■ Material shown
────────────────

Path2Models BMID000000141234: Nicotinate and nicotinamide metabolism
Organism: Thermoanaerobacter tengcongensis (strain DSM 15242 / JCM 11007 / NBRC 100824 / MB4)
11 reactions and 7 genes.
The model assigns no subsystems; reactions are grouped by the KEGG pathway of their KEGG reaction. Arrows are two-way because the pipeline did not curate directions.

- H(+) + nicotinate + alpha-D-ribose 1-phosphate(2-) <=> beta-D-ribosylnicotinate + phosphate in the intracellular. Nicotinate D-ribonucleoside:orthophosphate ribosyltransferase (EC 2.4.2.1), encoded by TTE1752.
- nicotinate beta-D-ribonucleotide + H2O <=> beta-D-ribosylnicotinate + phosphate in the intracellular. Nicotinate D-ribonucleotide phosphohydrolase (EC 3.1.3.5), encoded by TTE0343 or TTE1338.
- H(+) + nicotinate + 5-phosphoribosyl diphosphate <=> diphosphate(3-) + nicotinate beta-D-ribonucleotide in the intracellular. Nicotinate D-ribonucleotide:diphosphate phosphoribosyltransferase (EC 2.4.2.11), encoded by TTE0877.
- H(+) + nicotinate beta-D-ribonucleotide + ATP <=> diphosphate(3-) + deamido-NAD(2-) in the intracellular. ATP:nicotinamide-nucleotide adenylyltransferase (EC 2.7.7.1, 2.7.7.18), encoded by TTE0918.
- H2O + ATP + deamido-NAD(2-) + L-glutamine zwitterion <=> H(+) + diphosphate(3-) + AMP + NAD(+) + L-glutamate in the intracellular. Deamido-NAD+:L-glutamine amido-ligase (AMP-forming) (EC 6.3.1.5, 6.3.5.1), encoded by TTE0640.
- H(+) + ATP + beta-nicotinamide D-ribonucleotide <=> diphosphate(3-) + NAD(+) in the intracellular. ATP:nicotinamide-nucleotide adenylyltransferase (EC 2.7.7.1, 2.7.7.18), encoded by TTE0918.
- H(+) + NADP(+) + ADP <=> ATP + NAD(+) in the intracellular. ATP:NAD+ 2'-phosphotransferase (EC 2.7.1.23), encoded by TTE1300.
- H(+) + diphosphate(3-) + AMP + NAD(+) <=> NH4(+) + ATP + deamido-NAD(2-) in the intracellular. deamido-NAD+:ammonia ligase (AMP-forming) (EC 6.3.1.5, 6.3.5.1), encoded by TTE0640.
- NADPH + NAD(+) <=> NADH(2-) + NADP(+) in the intracellular. NADPH:NAD+ oxidoreductase (EC 1.6.1.1, 1.6.1.2), encoded by TTE1300.
- H2O + beta-nicotinamide D-ribonucleotide <=> beta-nicotinamide D-riboside + phosphate in the intracellular. Nicotinamide ribonucleotide phosphohydrolase (EC 3.1.3.5), encoded by TTE0343 or TTE1338.
- H(+) + nicotinamide + alpha-D-ribose 1-phosphate(2-) <=> beta-nicotinamide D-riboside + phosphate in the intracellular. N-Ribosylnicotinamide:orthophosphate ribosyltransferase (EC 2.4.2.1), encoded by TTE1752.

────────────────

■ Problem description
In the data above, find the line that contains "- H(+) + nicotinate beta-D-ribonucleotide" and the line that contains "- H(+) + NADP(+)". Repeat exactly those lines and every line between them, and only those.

■ Answer section
- H(+) + nicotinate beta-D-ribonucleotide + ATP <=> diphosphate(3-) + deamido-NAD(2-) in the intracellular. ATP:nicotinamide-nucleotide adenylyltransferase (EC 2.7.7.1, 2.7.7.18), encoded by TTE0918.
- H2O + ATP + deamido-NAD(2-) + L-glutamine zwitterion <=> H(+) + diphosphate(3-) + AMP + NAD(+) + L-glutamate in the intracellular. Deamido-NAD+:L-glutamine amido-ligase (AMP-forming) (EC 6.3.1.5, 6.3.5.1), encoded by TTE0640.
- H(+) + ATP + beta-nicotinamide D-ribonucleotide <=> diphosphate(3-) + NAD(+) in the intracellular. ATP:nicotinamide-nucleotide adenylyltransferase (EC 2.7.7.1, 2.7.7.18), encoded by TTE0918.
- H(+) + NADP(+) + ADP <=> ATP + NAD(+) in the intracellular. ATP:NAD+ 2'-phosphotransferase (EC 2.7.1.23), encoded by TTE1300.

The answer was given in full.